§ **What to work on**
Return all lines from the entries below in which the word "Identifier" is present.

Data records START

# toll-like receptor TLR6:TLR2 signaling pathway

Organism: Rattus norvegicus
Source: Gene Ontology annotations
Aspect: biological process
Evidence codes: IEA electronic annotation; ISO sequence orthology

The series of molecular signals initiated by a ligand binding of a heterodimeric TLR6:TLR2 complex, followed by transmission of the signal by the activated receptor, and ending with the regulation of a downstream cellular process, e.g. transcription.

Genes annotated directly (4):
- Myd88 (MYD88, innate immune signal transduction adaptor): involved in, IEA; ISO
- Rela (RELA proto-oncogene, NF-kB subunit): involved in, ISO
- Tlr2 (toll-like receptor 2): involved in, ISO
- Tlr6 (toll-like receptor 6): involved in, IEA; ISO

Identifier: GO:0038124
Synonyms: TLR2:TLR6 signaling pathway; toll-like receptor TLR6:TLR2 signalling pathway
Parent terms: is a toll-like receptor signaling pathway
Relations of Homo sapiens PCNX2 in MSigDB transcription factor motif sets, through Pathway Commons

PCNX2 has its expression controlled by HNF1A; LEF1; TCF3.
GO term: intracellular magnesium ion homeostasis
Species: Bos taurus
Database: Gene Ontology annotations
Description: A homeostatic process involved in the maintenance of a steady state level of magnesium ions within a cell.
Identifier: GO:0010961
Synonyms: cellular magnesium ion homeostasis
Parent terms: is a magnesium ion homeostasis; is a intracellular monoatomic cation homeostasis
Aspect: biological process
Evidence codes: IEA electronic annotation

Genes annotated directly (2):
- SLC41A1 (solute carrier family 41 member 1): involved in, IEA
- TRPM7 (transient receptor potential cation channel subfamily M member 7): involved in, IEA
GO term: dolichyl monophosphate biosynthetic process
Species: Schizosaccharomyces pombe
Database: Gene Ontology annotations
Description: The chemical reactions and pathways resulting in the formation of dolichyl monophosphate, a phosphorylated dolichol derivative.
Identifier: GO:0043048
Synonyms: dolichyl monophosphate anabolism; dolichyl monophosphate biosynthesis; dolichyl monophosphate formation; dolichyl monophosphate synthesis
Parent terms: is a phospholipid biosynthetic process
Aspect: biological process
Evidence codes: IBA biological aspect of ancestor; IDA direct assay; IEA electronic annotation; ISO sequence orthology

Genes annotated directly (4):
- sec59 (dolichol kinase Sec59): involved in, IBA
- rer2 (cis-prenyltransferase): involved in, IDA PMID:25066056; IBA; IEA
- dfg10 (steroid dehydrogenase): involved in, IEA; ISO; IBA
- nus1 (ditrans,polycis-decaprenylcistransferase): involved in, IDA PMID:25066056; IEA; IBA
# Mrpl45

Organism: Mus musculus
Source: miEAA, miRTarBase mature

microRNAs (15):
mmu-miR-1199-5p, mmu-miR-125b-2-3p, mmu-miR-193a-3p, mmu-miR-193b-3p, mmu-miR-1955-5p, mmu-miR-26a-5p, mmu-miR-26b-5p, mmu-miR-3087-3p, mmu-miR-3089-5p, mmu-miR-3090-3p, mmu-miR-3110-5p, mmu-miR-5125, mmu-miR-710, mmu-miR-871-3p, mmu-miR-873a-5p
TG(22:4(7Z,10Z,13Z,16Z)/22:5(4Z,7Z,10Z,13Z,16Z)/18:4(6Z,9Z,12Z,15Z))
Homo sapiens, Harmonizome dataset HMDB Metabolites of Enzymes

Link: http://www.hmdb.ca/metabolites/HMDB54841
Set type: metabolite
Association: protein-metabolite associations by manual literature curation
Measurement: association by literature curation

Genes (34):
APOE, LIPE, DGAT1, PNPLA4, LPL, CD36, LIPG, CETP, LIPA, CPT2, CPT1A, APOC3, SLC27A1, MOGAT1, PNLIP, LIPF, APOA4, PNPLA3, MOGAT2, LIPC, APOA1, MTTP, PNLIPRP1, MOGAT3, APOB,
MGLL, CES1, PLB1, APOA5, CEL, PNLIPRP2, P4HB, DGAT2, CPT1B
# Starch and Sucrose Metabolism

Organism: Homo sapiens
Source: PathWhiz, Enrichment Map gene sets

Genes (16):
GUSB UGT2B11 PGM1 SI MGAM GPI PYGL AGL GBE1 UGP2 HK2 GYS2 PGM2L1 GCK UGDH AMY1C

Identifier: PW000150
hsa-miR-4797-5p, hsa-miR-4798-5p, hsa-miR-4799-5p, hsa-miR-483-3p, hsa-miR-484, hsa-miR-485-5p, hsa-miR-495-5p, hsa-miR-496, hsa-miR-497-3p, hsa-miR-498-5p, hsa-miR-5001-3p, hsa-miR-5001-5p, hsa-miR-5003-3p, hsa-miR-5006-3p, hsa-miR-5007-3p, hsa-miR-500a-3p, hsa-miR-500b-3p, hsa-miR-501-3p, hsa-miR-502-3p, hsa-miR-504-3p, hsa-miR-5047, hsa-miR-505-5p, hsa-miR-506-3p, hsa-miR-507, hsa-miR-508-5p,
hsa-miR-5088-3p, hsa-miR-509-3-5p, hsa-miR-5100, hsa-miR-511-3p, hsa-miR-513a-3p, hsa-miR-513c-3p, hsa-miR-515-3p, hsa-miR-5186, hsa-miR-5189-3p, hsa-miR-518a-5p, hsa-miR-5193, hsa-miR-5196-3p, hsa-miR-5196-5p, hsa-miR-5197-5p, hsa-miR-519a-3p, hsa-miR-519b-3p, hsa-miR-519c-3p, hsa-miR-519d-3p, hsa-miR-519d-5p, hsa-miR-519e-3p, hsa-miR-520a-5p, hsa-miR-520d-5p, hsa-miR-520f-3p, hsa-miR-524-5p, hsa-miR-525-5p,
hsa-miR-526b-3p, hsa-miR-527, hsa-miR-532-3p, hsa-miR-539-5p, hsa-miR-544b, hsa-miR-548a-5p, hsa-miR-548ab, hsa-miR-548ad-5p, hsa-miR-548ae-3p, hsa-miR-548ae-5p, hsa-miR-548ah-3p, hsa-miR-548aj-3p, hsa-miR-548aj-5p, hsa-miR-548ak, hsa-miR-548am-3p, hsa-miR-548am-5p, hsa-miR-548an, hsa-miR-548ao-5p, hsa-miR-548ap-5p, hsa-miR-548aq-3p, hsa-miR-548aq-5p, hsa-miR-548ar-5p, hsa-miR-548as-5p, hsa-miR-548au-5p, hsa-miR-548av-3p,
hsa-miR-548aw, hsa-miR-548ax, hsa-miR-548ay-5p, hsa-miR-548az-5p, hsa-miR-548b-3p, hsa-miR-548b-5p, hsa-miR-548bb-5p, hsa-miR-548c-5p, hsa-miR-548d-5p, hsa-miR-548f-5p, hsa-miR-548g-3p, hsa-miR-548g-5p, hsa-miR-548h-5p, hsa-miR-548i, hsa-miR-548j-3p, hsa-miR-548j-5p, hsa-miR-548m, hsa-miR-548n, hsa-miR-548o-5p, hsa-miR-548s, hsa-miR-548t-5p, hsa-miR-548w, hsa-miR-548x-3p, hsa-miR-548x-5p, hsa-miR-548y,
hsa-miR-550a-3-5p, hsa-miR-550a-5p, hsa-miR-552-3p, hsa-miR-552-5p, hsa-miR-557, hsa-miR-5571-5p, hsa-miR-5582-3p, hsa-miR-5582-5p, hsa-miR-5583-3p, hsa-miR-5583-5p, hsa-miR-5584-3p, hsa-miR-5585-5p, hsa-miR-5586-3p, hsa-miR-5586-5p, hsa-miR-5587-5p, hsa-miR-5588-3p, hsa-miR-5589-3p, hsa-miR-5589-5p, hsa-miR-559, hsa-miR-564, hsa-miR-5680, hsa-miR-5683, hsa-miR-5690, hsa-miR-5692a, hsa-miR-5692b,
hsa-miR-5692c, hsa-miR-5693, hsa-miR-5696, hsa-miR-5698, hsa-miR-5699-3p, hsa-miR-5699-5p, hsa-miR-5702, hsa-miR-5703, hsa-miR-5704, hsa-miR-571, hsa-miR-573, hsa-miR-576-5p, hsa-miR-577, hsa-miR-579-3p, hsa-miR-588, hsa-miR-590-3p, hsa-miR-593-5p, hsa-miR-603, hsa-miR-605-5p, hsa-miR-6076, hsa-miR-6077, hsa-miR-6080, hsa-miR-6082, hsa-miR-6083, hsa-miR-6086,
hsa-miR-6089, hsa-miR-609, hsa-miR-6124, hsa-miR-615-3p, hsa-miR-6165, hsa-miR-619-5p, hsa-miR-623, hsa-miR-625-5p, hsa-miR-626, hsa-miR-627-3p, hsa-miR-627-5p, hsa-miR-632, hsa-miR-633, hsa-miR-637, hsa-miR-638, hsa-miR-642a-5p, hsa-miR-6499-3p, hsa-miR-6499-5p, hsa-miR-650, hsa-miR-6504-3p, hsa-miR-6506-5p, hsa-miR-6507-3p, hsa-miR-6510-5p, hsa-miR-6511a-3p, hsa-miR-6511a-5p,
hsa-miR-6511b-3p, hsa-miR-6512-3p, hsa-miR-6513-5p, hsa-miR-6515-3p, hsa-miR-6515-5p, hsa-miR-6516-5p, hsa-miR-653-3p, hsa-miR-654-3p, hsa-miR-655-3p, hsa-miR-657, hsa-miR-660-3p, hsa-miR-664a-3p, hsa-miR-664a-5p, hsa-miR-664b-3p, hsa-miR-665, hsa-miR-6715a-3p, hsa-miR-6715b-3p, hsa-miR-6715b-5p, hsa-miR-6720-5p, hsa-miR-6722-5p, hsa-miR-6727-3p, hsa-miR-6731-5p, hsa-miR-6732-5p, hsa-miR-6733-3p, hsa-miR-6733-5p,
hsa-miR-6734-3p, hsa-miR-6736-3p, hsa-miR-6736-5p, hsa-miR-6739-3p, hsa-miR-6739-5p, hsa-miR-6741-3p, hsa-miR-6741-5p, hsa-miR-6745, hsa-miR-6746-5p, hsa-miR-6747-3p, hsa-miR-6748-3p, hsa-miR-6756-3p, hsa-miR-6756-5p, hsa-miR-6757-5p, hsa-miR-6759-3p, hsa-miR-6766-5p, hsa-miR-6769a-3p, hsa-miR-6771-5p, hsa-miR-6773-3p, hsa-miR-6777-3p, hsa-miR-6778-3p, hsa-miR-6778-5p, hsa-miR-6779-5p, hsa-miR-6780a-5p, hsa-miR-6780b-5p,
hsa-miR-6782-3p, hsa-miR-6782-5p, hsa-miR-6783-3p, hsa-miR-6784-3p, hsa-miR-6785-5p, hsa-miR-6787-3p, hsa-miR-6788-3p, hsa-miR-6788-5p, hsa-miR-6791-3p, hsa-miR-6791-5p, hsa-miR-6793-3p, hsa-miR-6794-3p, hsa-miR-6794-5p, hsa-miR-6796-3p, hsa-miR-6797-3p, hsa-miR-6798-5p, hsa-miR-6799-5p, hsa-miR-6801-5p, hsa-miR-6804-3p, hsa-miR-6804-5p, hsa-miR-6805-5p, hsa-miR-6807-3p, hsa-miR-6807-5p, hsa-miR-6808-5p, hsa-miR-6809-3p,
hsa-miR-6813-3p, hsa-miR-6814-5p, hsa-miR-6815-3p, hsa-miR-6820-3p, hsa-miR-6823-5p, hsa-miR-6825-5p, hsa-miR-6827-5p, hsa-miR-6829-3p, hsa-miR-6831-5p, hsa-miR-6832-3p, hsa-miR-6833-3p, hsa-miR-6833-5p, hsa-miR-6835-3p, hsa-miR-6836-3p, hsa-miR-6839-5p, hsa-miR-6840-3p, hsa-miR-6845-3p, hsa-miR-6847-3p, hsa-miR-6849-3p, hsa-miR-6851-5p, hsa-miR-6854-5p, hsa-miR-6858-5p, hsa-miR-6862-3p, hsa-miR-6864-3p, hsa-miR-6865-3p,
hsa-miR-6869-5p, hsa-miR-6871-3p, hsa-miR-6873-3p, hsa-miR-6873-5p, hsa-miR-6874-3p, hsa-miR-6875-3p, hsa-miR-6875-5p, hsa-miR-6876-3p, hsa-miR-6878-5p, hsa-miR-6879-3p, hsa-miR-6880-5p, hsa-miR-6883-3p, hsa-miR-6883-5p, hsa-miR-6884-5p, hsa-miR-6886-3p, hsa-miR-6890-3p, hsa-miR-6892-3p, hsa-miR-6893-5p, hsa-miR-6895-5p, hsa-miR-7-1-3p, hsa-miR-7-2-3p, hsa-miR-7106-5p, hsa-miR-7151-3p, hsa-miR-7153-5p, hsa-miR-7155-5p,
hsa-miR-7156-5p, hsa-miR-7158-3p, hsa-miR-7161-3p, hsa-miR-744-5p, hsa-miR-759, hsa-miR-762, hsa-miR-765, hsa-miR-766-3p, hsa-miR-766-5p, hsa-miR-767-5p, hsa-miR-769-3p, hsa-miR-769-5p, hsa-miR-7703, hsa-miR-7845-5p, hsa-miR-7975, hsa-miR-7977, hsa-miR-8055, hsa-miR-8061, hsa-miR-8063, hsa-miR-8068, hsa-miR-8079, hsa-miR-8081, hsa-miR-8082, hsa-miR-8085, hsa-miR-8089,
hsa-miR-8485, hsa-miR-873-3p, hsa-miR-874-3p, hsa-miR-874-5p, hsa-miR-877-3p, hsa-miR-877-5p, hsa-miR-885-3p, hsa-miR-885-5p, hsa-miR-887-5p, hsa-miR-891a-3p, hsa-miR-891b, hsa-miR-892a, hsa-miR-92a-1-5p, hsa-miR-92a-3p, hsa-miR-92b-3p, hsa-miR-93-3p, hsa-miR-93-5p, hsa-miR-937-5p, hsa-miR-940, hsa-miR-942-3p, hsa-miR-944, hsa-miR-95-5p, hsa-miR-98-5p, hsa-miR-99a-3p, hsa-miR-99a-5p,
hsa-miR-99b-3p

Data records END

§ **Answer section**
Identifier: GO:0038124
Identifier: GO:0010961
Identifier: GO:0043048
Identifier: PW000150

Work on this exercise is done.